What is required: From the records below, copy out exactly the lines from the one containing "Organism: Bacillus infantis NRRL B-14911" to the one containing "3-oxo-hexanoyl-[acyl-carrier protein] synthase", both included. Add nothing else.

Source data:
1367477.3 (emmamglass/ProbioticsAndWomensHealth): Fatty acid biosynthesis
Organism: Bacillus infantis NRRL B-14911
40 reactions and 45 genes.
The model file names no subsystems; reactions are grouped by the subsystem or pathway that their identifiers have in BiGG, VMH, KEGG or MetaCyc.

reaction | equation | compartment | EC | gene rule | PMID
Acyl-Coenzyme A Ligase | Palmitate + ATP + CoA => AMP + PPi + H+ + Palmitoyl-CoA | cytosol | 6.2.1.3 | bif:N288_19415 or bgm:CAL15_20670 or gst:HW35_13365 or bif:N288_07035 or bli:BL01325 or gka:GK1491 or lfb:C1X05_10360 or bif:N288_07815 or mel:Metbo_0278 or stk:STP_1827 | -
ACCOACr | ATP + Acetyl-CoA + H2CO3 => Malonyl-CoA + ADP + Phosphate + H+ | cytosol | 6.4.1.2 | bif:N288_09115 or bif:N288_19650 or bif:N288_17840 or bif:N288_17845 or bif:N288_19645 or bif:N288_09110 | -
FabD | ACP + H+ + Malonyl-CoA <=> Malonyl-acyl-carrierprotein- + CoA | cytosol | 2.3.1.39, 2.3.1.85, 2.3.1.86 | bif:N288_09490 | -
3-oxo-hexanoyl-[acyl-carrier protein] synthase | Butyryl-ACP + Malonyl-acyl-carrierprotein- <=> CO2 + 3-Oxohexanoyl-[acp] + ACP | cytosol | 2.3.1.179, 2.3.1.180, 2.3.1.41 | fjo:Fjoh_4313 or bif:N288_07565 | -
3-Hydroxyhexanoyl-[Acyl-Carrier Protein] Reductase | D-3-Hydroxyhexanoyl-[acp] + NADP <=> 3-Oxohexanoyl-[acp] + NADPH | cytosol | 1.1.1.100, 2.3.1.85, 2.3.1.86 | bif:N288_07180 or dwd:DSCW_59070 or bif:N288_21405 or bif:N288_25105 or bsm:BSM4216_1545 or bif:N288_16025 or tam:Theam_0393 or cni:Calni_1225 or mfun:GXM21_03100 or tte:TTE1472 or bif:N288_02905 or wfu:AXE80_11215 or flm:MY04_3927 or als:DJ013_09510 or pof:GS400_03325 or ast:Asulf_00050 or bif:N288_10105 or bif:N288_14765 or bif:N288_08550 or dwd:DSCW_59060 or bif:N288_09495 | -
3-oxoacyl-[acyl-carrier-protein] synthase | Myristoyl-ACP + Malonyl-acyl-carrierprotein- <=> CO2 + 3-oxohexadecanoyl-acp + ACP | cytosol | 2.3.1.179, 2.3.1.180, 2.3.1.41 | fjo:Fjoh_4313 or bif:N288_07565 | -
(3R)-3-Hydroxypalmitoyl-[acyl-carrier-protein]:NADP+ oxidoreductase | R-3-hydroxypalmitoyl-acyl-carrierprotein- + NADP + 2 H+ <=> 3-oxohexadecanoyl-acp + NADPH | cytosol | 1.1.1.100, 2.3.1.85, 2.3.1.86 | bif:N288_07180 or dwd:DSCW_59070 or bif:N288_21405 or bif:N288_25105 or bsm:BSM4216_1545 or bif:N288_16025 or tam:Theam_0393 or cni:Calni_1225 or mfun:GXM21_03100 or tte:TTE1472 or bif:N288_02905 or wfu:AXE80_11215 or flm:MY04_3927 or als:DJ013_09510 or pof:GS400_03325 or ast:Asulf_00050 or bif:N288_10105 or bif:N288_14765 or bif:N288_08550 or dwd:DSCW_59060 or bif:N288_09495 | -
3-oxo-decanoyl-[acyl-carrier protein] synthase | Octanoyl-ACP + Malonyl-acyl-carrierprotein- <=> CO2 + 3-oxodecanoyl-acp + ACP | cytosol | 2.3.1.179, 2.3.1.180, 2.3.1.41 | fjo:Fjoh_4313 or bif:N288_07565 | -
(3R)-3-Hydroxydecanoyl-[acyl-carrier-protein]:NADP+ oxidoreductase | (R)-3-Hydroxydecanoyl-[acyl-carrier protein] + NADP <=> 3-oxodecanoyl-acp + NADPH + H+ | cytosol | 1.1.1.100, 2.3.1.85, 2.3.1.86 | bif:N288_07180 or dwd:DSCW_59070 or bif:N288_21405 or bif:N288_25105 or bsm:BSM4216_1545 or bif:N288_16025 or tam:Theam_0393 or cni:Calni_1225 or mfun:GXM21_03100 or tte:TTE1472 or bif:N288_02905 or wfu:AXE80_11215 or flm:MY04_3927 or als:DJ013_09510 or pof:GS400_03325 or ast:Asulf_00050 or bif:N288_10105 or bif:N288_14765 or bif:N288_08550 or dwd:DSCW_59060 or bif:N288_09495 | -
Beta-Ketoacyl-Acp Synthetase | Dodecanoyl-ACP + Malonyl-acyl-carrierprotein- <=> CO2 + 3-oxotetradecanoyl-acp + ACP | cytosol | 2.3.1.179, 2.3.1.180, 2.3.1.41 | fjo:Fjoh_4313 or bif:N288_07565 | -
3-Oxo-Meristoyl-[Acyl-Carrier Protein] Reductase | HMA + NADP <=> 3-oxotetradecanoyl-acp + NADPH | cytosol | 1.1.1.100, 2.3.1.85, 2.3.1.86 | bif:N288_07180 or dwd:DSCW_59070 or bif:N288_21405 or bif:N288_25105 or bsm:BSM4216_1545 or bif:N288_16025 or tam:Theam_0393 or cni:Calni_1225 or mfun:GXM21_03100 or tte:TTE1472 or bif:N288_02905 or wfu:AXE80_11215 or flm:MY04_3927 or als:DJ013_09510 or pof:GS400_03325 or ast:Asulf_00050 or bif:N288_10105 or bif:N288_14765 or bif:N288_08550 or dwd:DSCW_59060 or bif:N288_09495 | -
3-oxo-octanoyl-[acyl-carrier protein] synthase | Hexanoyl-ACP + H+ + Malonyl-acyl-carrierprotein- <=> CO2 + 3-oxooctanoyl-acp + ACP | cytosol | 2.3.1.179, 2.3.1.180, 2.3.1.41 | fjo:Fjoh_4313 or bif:N288_07565 | -
(3R)-3-Hydroxyoctanoyl-[acyl-carrier-protein]:NADP+ oxidoreductase | (R)-3-Hydroxyoctanoyl-[acyl-carrier protein] + NADP <=> 3-oxooctanoyl-acp + NADPH + H+ | cytosol | 1.1.1.100, 2.3.1.85, 2.3.1.86 | bif:N288_07180 or dwd:DSCW_59070 or bif:N288_21405 or bif:N288_25105 or bsm:BSM4216_1545 or bif:N288_16025 or tam:Theam_0393 or cni:Calni_1225 or mfun:GXM21_03100 or tte:TTE1472 or bif:N288_02905 or wfu:AXE80_11215 or flm:MY04_3927 or als:DJ013_09510 or pof:GS400_03325 or ast:Asulf_00050 or bif:N288_10105 or bif:N288_14765 or bif:N288_08550 or dwd:DSCW_59060 or bif:N288_09495 | -
Acetoacetyl-[Acyl-Carrier Protein] Synthase | Acetyl-ACP + Malonyl-acyl-carrierprotein- <=> CO2 + Acetoacetyl-ACP + ACP | cytosol | 2.3.1.179, 2.3.1.180, 2.3.1.41 | fjo:Fjoh_4313 or bif:N288_07565 | -
(3R)-3-Hydroxybutanoyl-[acyl-carrier protein]:NADP+ oxidoreductase | (R)-3-Hydroxybutanoyl-[acyl-carrier protein] + NADP <=> Acetoacetyl-ACP + NADPH | cytosol | 1.1.1.100, 2.3.1.85, 2.3.1.86 | bif:N288_07180 or dwd:DSCW_59070 or bif:N288_21405 or bif:N288_25105 or bsm:BSM4216_1545 or bif:N288_16025 or tam:Theam_0393 or cni:Calni_1225 or mfun:GXM21_03100 or tte:TTE1472 or bif:N288_02905 or wfu:AXE80_11215 or flm:MY04_3927 or als:DJ013_09510 or pof:GS400_03325 or ast:Asulf_00050 or bif:N288_10105 or bif:N288_14765 or bif:N288_08550 or dwd:DSCW_59060 or bif:N288_09495 | -
3-oxo-dodecanoyl-[acyl-carrier protein] synthase | Decanoyl-ACP + Malonyl-acyl-carrierprotein- <=> CO2 + 3-oxododecanoyl-acp + ACP | cytosol | 2.3.1.179, 2.3.1.180, 2.3.1.41 | fjo:Fjoh_4313 or bif:N288_07565 | -
3-Oxo-Dodecanoyl-[Acyl-Carrier Protein] Reductase | D-3-Hydroxydodecanoyl-[acp] + NADP <=> 3-oxododecanoyl-acp + NADPH | cytosol | 1.1.1.100, 2.3.1.85, 2.3.1.86 | bif:N288_07180 or dwd:DSCW_59070 or bif:N288_21405 or bif:N288_25105 or bsm:BSM4216_1545 or bif:N288_16025 or tam:Theam_0393 or cni:Calni_1225 or mfun:GXM21_03100 or tte:TTE1472 or bif:N288_02905 or wfu:AXE80_11215 or flm:MY04_3927 or als:DJ013_09510 or pof:GS400_03325 or ast:Asulf_00050 or bif:N288_10105 or bif:N288_14765 or bif:N288_08550 or dwd:DSCW_59060 or bif:N288_09495 | -
3-Oxoacyl-[Acyl-Carrier-Protein] Synthase Homolog | hexadecanoyl-acp + H+ + Malonyl-acyl-carrierprotein- <=> 3-Oxostearoyl-[acp] + CO2 + ACP | cytosol | 2.3.1.-, 2.3.1.179, 2.3.1.41 | fjo:Fjoh_4313 or bif:N288_07565 | -
Fatty-Acyl-Acp Hydrolase (N-C10:0) | H2O + Decanoyl-ACP <=> Decanoate + H+ + ACP | cytosol | 3.1.2.-, 3.1.2.14 | - | -
Fatty-Acid Synthase | (R)-3-Hydroxyoctanoyl-[acyl-carrier protein] <=> (2E)-Octenoyl-[acp] + H2O | cytosol | 2.3.1.85, 2.3.1.86, 4.2.1.58 | bif:N288_23530 | -
Trans Oct-2-Enoyl-[Acp] Reductase | NAD + Octanoyl-ACP <=> NADH + H+ + (2E)-Octenoyl-[acp] | cytosol | 1.3.1.9, 2.3.1.86 | bif:N288_11485 or bif:N288_07750 or cad:Curi_c16340 | -
Enoyl-[Acyl-Carrier-Protein] Reductase (Nadph) (N-C8:0) | NADPH + H+ + (2E)-Octenoyl-[acp] <=> NADP + Octanoyl-ACP | cytosol | 1.3.1.10, 1.3.1.39, 2.3.1.85 | bif:N288_07750 or bif:N288_05665 | -
Fatty-Acid Synthase | D-3-Hydroxyhexanoyl-[acp] <=> (2E)-Hexenoyl-[acp] + H2O | cytosol | 2.3.1.85, 2.3.1.86, 4.2.1.58 | bif:N288_23530 | -
Trans Hex-2-Enoyl-[Acp]-Reductase | NAD + Hexanoyl-ACP <=> NADH + H+ + (2E)-Hexenoyl-[acp] | cytosol | 1.3.1.9, 2.3.1.86 | bif:N288_11485 or bif:N288_07750 or cad:Curi_c16340 | -
Enoyl-[Acyl-Carrier-Protein] Reductase (Nadph) (N-C6:0) | NADPH + H+ + (2E)-Hexenoyl-[acp] <=> NADP + Hexanoyl-ACP | cytosol | 1.3.1.10, 1.3.1.39, 2.3.1.85 | bif:N288_07750 or bif:N288_05665 | -
Fatty-Acid Synthase | (R)-3-Hydroxydecanoyl-[acyl-carrier protein] <=> (2E)-Decenoyl-[acp] + H2O + H+ | cytosol | 2.3.1.85, 2.3.1.86, 4.2.1.58 | bif:N288_23530 | -
2enoyl-acp reductase (c10:0) | NAD + Decanoyl-ACP <=> NADH + 2 H+ + (2E)-Decenoyl-[acp] | cytosol | 1.3.1.9, 2.3.1.86 | bif:N288_11485 or bif:N288_07750 or cad:Curi_c16340 | -
Enoyl-[Acyl-Carrier-Protein] Reductase (Nadph) (N-C10:0) | NADPH + 2 H+ + (2E)-Decenoyl-[acp] <=> NADP + Decanoyl-ACP | cytosol | 1.3.1.10, 2.3.1.85 | bif:N288_07750 or bif:N288_05665 | -
Crotonoyl-[Acyl-Carrier-Protein] Hydratase | (R)-3-Hydroxybutanoyl-[acyl-carrier protein] <=> But-2-enoyl-[acyl-carrier protein] + H2O | cytosol | 4.2.1.58 | bif:N288_23530 | -
2enoyl-acp reductase (c4:0) | NAD + Butyryl-ACP <=> NADH + 2 H+ + But-2-enoyl-[acyl-carrier protein] | cytosol | 1.3.1.9, 2.3.1.86 | bif:N288_11485 or bif:N288_07750 or cad:Curi_c16340 | -
Enoyl-[Acyl-Carrier-Protein] Reductase (Nadph) (N-C4:0) | NADPH + 2 H+ + But-2-enoyl-[acyl-carrier protein] <=> NADP + Butyryl-ACP | cytosol | 1.3.1.10 | bif:N288_07750 or bif:N288_05665 | -
Fatty-Acid Synthase | D-3-Hydroxydodecanoyl-[acp] <=> (2E)-Dodecenoyl-[acp] + H2O | cytosol | 2.3.1.85, 2.3.1.86, 4.2.1.58 | bif:N288_23530 | -
Trans Dodec-2-Enoyl-[Acp] Reductase | NAD + Dodecanoyl-ACP <=> NADH + 2 H+ + (2E)-Dodecenoyl-[acp] | cytosol | 1.3.1.9, 2.3.1.86 | bif:N288_11485 or bif:N288_07750 or cad:Curi_c16340 | -
Enoyl-[Acyl-Carrier-Protein] Reductase (Nadph) (N-C12:0) | NADPH + 2 H+ + (2E)-Dodecenoyl-[acp] <=> NADP + Dodecanoyl-ACP | cytosol | 1.3.1.10, 1.3.1.39, 2.3.1.85 | bif:N288_07750 or bif:N288_05665 | -
Fatty-Acid Synthase | HMA <=> (2E)-Tetradecenoyl-[acp] + H2O | cytosol | 2.3.1.85, 2.3.1.86, 4.2.1.59 | bif:N288_23530 | -
C-acyltransferase(decarboxylating, oxoacyl- and enoyl-reducing) | NAD + Myristoyl-ACP <=> NADH + 2 H+ + (2E)-Tetradecenoyl-[acp] | cytosol | 1.3.1.9, 2.3.1.86 | bif:N288_11485 or bif:N288_07750 or cad:Curi_c16340 | -
C-acyltransferase(decarboxylating, oxoacyl- and enoyl-reducing and | NADP + Myristoyl-ACP <=> NADPH + 2 H+ + (2E)-Tetradecenoyl-[acp] | cytosol | 1.3.1.10, 2.3.1.85 | bif:N288_07750 or bif:N288_05665 | -
Fatty-Acid Synthase | 2 H+ + R-3-hydroxypalmitoyl-acyl-carrierprotein- <=> (2E)-Hexadecenoyl-[acp] + H2O | cytosol | 2.3.1.85, 2.3.1.86, 4.2.1.61 | bif:N288_23530 | -
2enoyl-acp reductase (c16:0) | NAD + hexadecanoyl-acp <=> NADH + H+ + (2E)-Hexadecenoyl-[acp] | cytosol | 1.3.1.9, 2.3.1.86 | bif:N288_11485 or bif:N288_07750 or cad:Curi_c16340 | -
Hexadecanoyl-[Acyl-Carrier Protein:Malonyl-Coa | NADPH + H+ + (2E)-Hexadecenoyl-[acp] <=> NADP + hexadecanoyl-acp | cytosol | 1.3.1.10, 2.3.1.85 | bif:N288_07750 or bif:N288_05665 | -

Genes: bif:N288_19415, bgm:CAL15_20670, gst:HW35_13365, bif:N288_07035, bli:BL01325, gka:GK1491, lfb:C1X05_10360, bif:N288_07815, mel:Metbo_0278, stk:STP_1827, bif:N288_09115, bif:N288_19650, bif:N288_17840, bif:N288_17845, bif:N288_19645, bif:N288_09110, bif:N288_09490, bif:N288_07180, dwd:DSCW_59070, bif:N288_21405, bif:N288_25105, bsm:BSM4216_1545, bif:N288_16025, tam:Theam_0393, cni:Calni_1225, mfun:GXM21_03100, tte:TTE1472, bif:N288_02905, wfu:AXE80_11215, flm:MY04_3927, als:DJ013_09510, pof:GS400_03325, ast:Asulf_00050, bif:N288_10105, bif:N288_14765, bif:N288_08550, dwd:DSCW_59060, bif:N288_09495, fjo:Fjoh_4313, bif:N288_07565, bif:N288_23530, bif:N288_11485, bif:N288_07750, cad:Curi_c16340, bif:N288_05665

Result of this exercise:
Organism: Bacillus infantis NRRL B-14911
40 reactions and 45 genes.
The model file names no subsystems; reactions are grouped by the subsystem or pathway that their identifiers have in BiGG, VMH, KEGG or MetaCyc.

reaction | equation | compartment | EC | gene rule | PMID
Acyl-Coenzyme A Ligase | Palmitate + ATP + CoA => AMP + PPi + H+ + Palmitoyl-CoA | cytosol | 6.2.1.3 | bif:N288_19415 or bgm:CAL15_20670 or gst:HW35_13365 or bif:N288_07035 or bli:BL01325 or gka:GK1491 or lfb:C1X05_10360 or bif:N288_07815 or mel:Metbo_0278 or stk:STP_1827 | -
ACCOACr | ATP + Acetyl-CoA + H2CO3 => Malonyl-CoA + ADP + Phosphate + H+ | cytosol | 6.4.1.2 | bif:N288_09115 or bif:N288_19650 or bif:N288_17840 or bif:N288_17845 or bif:N288_19645 or bif:N288_09110 | -
FabD | ACP + H+ + Malonyl-CoA <=> Malonyl-acyl-carrierprotein- + CoA | cytosol | 2.3.1.39, 2.3.1.85, 2.3.1.86 | bif:N288_09490 | -
3-oxo-hexanoyl-[acyl-carrier protein] synthase | Butyryl-ACP + Malonyl-acyl-carrierprotein- <=> CO2 + 3-Oxohexanoyl-[acp] + ACP | cytosol | 2.3.1.179, 2.3.1.180, 2.3.1.41 | fjo:Fjoh_4313 or bif:N288_07565 | -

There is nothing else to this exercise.